Remembering our Engagement

All the memories that are making this the most special time of my life.

The modern name change

on March 29, 2012

A couple of weeks ago, we went out to celebrate setting the wedding date for August 29th. I am smiling now thinking about the 3 champagne cocktails each, making toast after toast to I-cant-remember-what. Before diving into all the wedding planning, we took that moment to just dream. To talk about the fun stuff. Whoa… we will be living together. Should we get a 1BR or 2BR? Whoa… we’re going to get to have this big party just for us! Whoa… name change!

I think it is the sweetest thing in the world that you said I didn’t have to change my name if I didn’t want to, and when I said “of course I will be taking your name,” you smiled from ear to ear. Yeah, that’s right, you get to put your name on it. 🙂 And then we actually sat there on my dinky windows phone and looked up available gmail addresses.

I’ve gone back and forth a lot over time about this one, and here is where I came out. Changing my gmail address is, in many ways, much more personal to me than changing my name. I’m not sure if it is for that reason, or for the inconvenience of switching over, that even the women I know that have change their names have kept their gmail addresses. And I do understand it. My entire post-high school data trail sits on there, with of course some major edits and cleanouts. More importantly, the evolution of our relationship is chronicled in the pages and pages of chats and email threads full of flirtations, revelations, declarations, and yes, some frustrations, irritations, and indignations. Can I really just start over?

But it is a truly modern way of thinking to say that a new gmail address implies “starting over”. For thousands of years, two people have begun a life together without an archive of the minutes of every conversation they’ve ever had. The human brain and physical space constraints have always worked together to force a prioritization of what stays, and what goes, in ones mind and in ones file cabinet, based on the usefulness or meaningfulness of that information in the future. Now all things are treated equally in my inbox. A GB of space is a GB of space, whether comprised of our musings late at night or 20 amazon.com confirmation emails. I’m not saying this is good or bad, but it certainly has implications on the way we view our personal history.

But that is only if you equate data with memory. We have seen over and over that the facts of what happened in our lives aren’t nearly as important as the story we tell ourselves about them. Research shows that two people who go through similar experiences – war, for example – have very different long-term outcomes (health, happiness, etc.) based on the way they view those events, and not necessarily the events themselves. This is why our minds are so capable of healing us and reminding us what makes us happy.

While I am completely ready to trust in our memories, I then realized that really, by having all this data, the same forcing function plays out in what you choose to go back to. For example, I have never dipped back into the archive to look at those NY times updates, but I have gone back to re-read the conversations from our early days and reminisce. I recognize there is some danger in that, the potential to warp perspective, but only as much as choosing which books to pull off the shelf and flip through can.
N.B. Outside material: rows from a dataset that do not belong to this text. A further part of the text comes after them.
Bacterial secretion system - Dickeya solani IPO 2222
KEGG pathway dso03070
Organism: Dickeya solani IPO 2222 (Prokaryotes > Bacteria > Enterobacteria > Dickeya)
Class: Environmental Information Processing > Membrane transport

Gram-negative bacteria secrete a wide range of proteins whose functions include biogenesis of organelles, such as pilli and flagella, nutrient acquisition, virulence, and efflux of drugs and other toxins. Six distinct secretion systems have been shown to mediate protein export through the inner and outer membranes of Gram-negative bacteria. These pathways are highly conserved throughout the Gram-negative bacterial species. In Gram-positive bacteria, secreted proteins are commonly translocated across the single membrane by the Sec pathway or the two-arginine (Tat) pathway.

## Genes
* A4U42_10860: outer membrane channel protein TolC [K12340]
* A4U42_13630: hypothetical protein [K12340]
* A4U42_20665: type III secretion protein [K04056]
* A4U42_20555: EscC/YscC/HrcC family type III secretion system outer membrane ring protein [K03219]
* A4U42_20645: SepL/TyeA/HrpJ family type III secretion system gatekeeper [K04058]
* A4U42_20605: EscJ/YscJ/HrcJ family type III secretion inner membrane ring protein [K03222]
* ssaR (A4U42_20680): EscR/YscR/HrcR family type III secretion system export apparatus protein [K03226]
* A4U42_20685: EscS/YscS/HrcS family type III secretion system export apparatus protein [K03227]
* A4U42_20690: EscT/YscT/HrcT family type III secretion system export apparatus protein [K03228]
* A4U42_20695: EscU/YscU/HrcU family type III secretion system export apparatus switch protein [K03229]
* A4U42_20650: EscV/YscV/HrcV family type III secretion system export apparatus protein [K03230]
* fliI (A4U42_20660): EscN/YscN/HrcN family type III secretion system ATPase [K03224; EC 7.4.2.8]
* A4U42_20675: aldolase [K03225]
* A4U42_20595: serine kinase [K03223]
* A4U42_02340: type II secretion system protein GspD [K02453]
* A4U42_02355: pullulanase [K02465]
* A4U42_02345: type II secretion system protein GspC [K02452]
* A4U42_02330: type II secretion system protein GspF [K02455]
* A4U42_02325: type II secretion system protein GspG [K02456]
* A4U42_02320: type II secretion system protein GspH [K02457]
* A4U42_02315: type II secretion system protein GspI [K02458]
* A4U42_02310: type II secretion system protein GspJ [K02459]
* A4U42_02305: type II secretion protein K [K02460]
* A4U42_02300: type II secretion system protein GspL [K02461]
* A4U42_02295: type II secretion protein M [K02462]
* A4U42_02335: type II secretion system protein GspE [K02454; EC 7.4.2.8]
* A4U42_02290: prepilin peptidase [K02464; EC 3.4.23.43, 2.1.1.-]
* secD (A4U42_14380): preprotein translocase subunit SecD [K03072]
* A4U42_14385: preprotein translocase subunit SecF [K03074]
* secE (A4U42_10240): preprotein translocase subunit SecE [K03073]
* secG (A4U42_12260): preprotein translocase subunit SecG [K03075]
* secY (A4U42_06740): preprotein translocase subunit SecY [K03076]
* yajC (A4U42_14375): preprotein translocase subunit YajC [K03210]
* A4U42_09105: membrane protein insertase YidC [K03217]
* secA (A4U42_05460): preprotein translocase subunit SecA [K03070; EC 7.4.2.8]
* A4U42_05465: SecA regulator SecM [K13301]
* A4U42_08155: signal recognition particle-docking protein FtsY [K03110]
* A4U42_09975: protein-export chaperone SecB [K03071]
* A4U42_03810: signal recognition particle protein [K03106; EC 3.6.5.4]
* A4U42_10080: preprotein translocase subunit TatA [K03116]
* A4U42_10085: sec-independent translocase [K03117]
* A4U42_10090: twin-arginine protein translocation system subunit TatC [K03118]
* A4U42_15025: prohead protease [K03425]
* A4U42_17400: transglycosylase [K03194]
* A4U42_17395: conjugal transfer protein [K03197]
* A4U42_17385: type IV secretion system protein VirB5 [K03200]
* A4U42_17370: P-type conjugative transfer protein VirB9 [K03204]
* A4U42_17380: conjugal transfer protein TrbL [K03201]
* A4U42_17375: hypothetical protein [K03203]
* A4U42_17390: ATPase [K03199; EC 7.4.2.8]
* A4U42_17360: P-type DNA transfer ATPase VirB11 [K03196; EC 7.4.2.8]
* A4U42_13120: type VI secretion protein VgrG [K11904]
* A4U42_15870: type VI secretion protein VgrG [K11904]
* A4U42_17480: type VI secretion protein VgrG [K11904]
* A4U42_13125: hypothetical protein [K11903]
* A4U42_15865: hypothetical protein [K11903]
* A4U42_17475: hypothetical protein [K11903]
* A4U42_15960: type VI secretion lipoprotein [K11906]
* A4U42_15995: type VI secretion protein IcmF [K11891]
* A4U42_15970: type IV secretion protein DotU [K11892]
* A4U42_15975: ClpV1 family T6SS ATPase [K11907]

The overabundance of equally accessible information creates the same flat surface of history on which the brain and memory can act, as having none of that information at all.

I was happy to learn that you can actually merge gmail accounts now. I can create an account where I have my entire history, plus send emails only from my new address. To me, this is beautiful. This is a modern way of letting life take its course, building your new life seamlessly out of the past, and moving forward together.

So there we were at Pops drinking champagne, searching for gmail addresses. Yep, there was one with my first name and middle initial, and your last name! In typical style, my phone cut out, so I reserved the gmail address the next day and sent you an inaugural email.

Well I hadn’t signed back in until today, and now I see your reply from then:


Awwwwwwwwwwwwwww

I love this so much,

Not as cool as your [college email] though…

(JKJKJKJKJKJKJKJKKJMWA)

As much of a goofball as you are, this email made it all worth it. I love that you’re excited about it all, because I am too. Someone told me the other day that the moment it all hits is when someone to call you Mrs. ____. I don’t doubt that at all, and I can’t wait. I’m looking forward to continuing our story.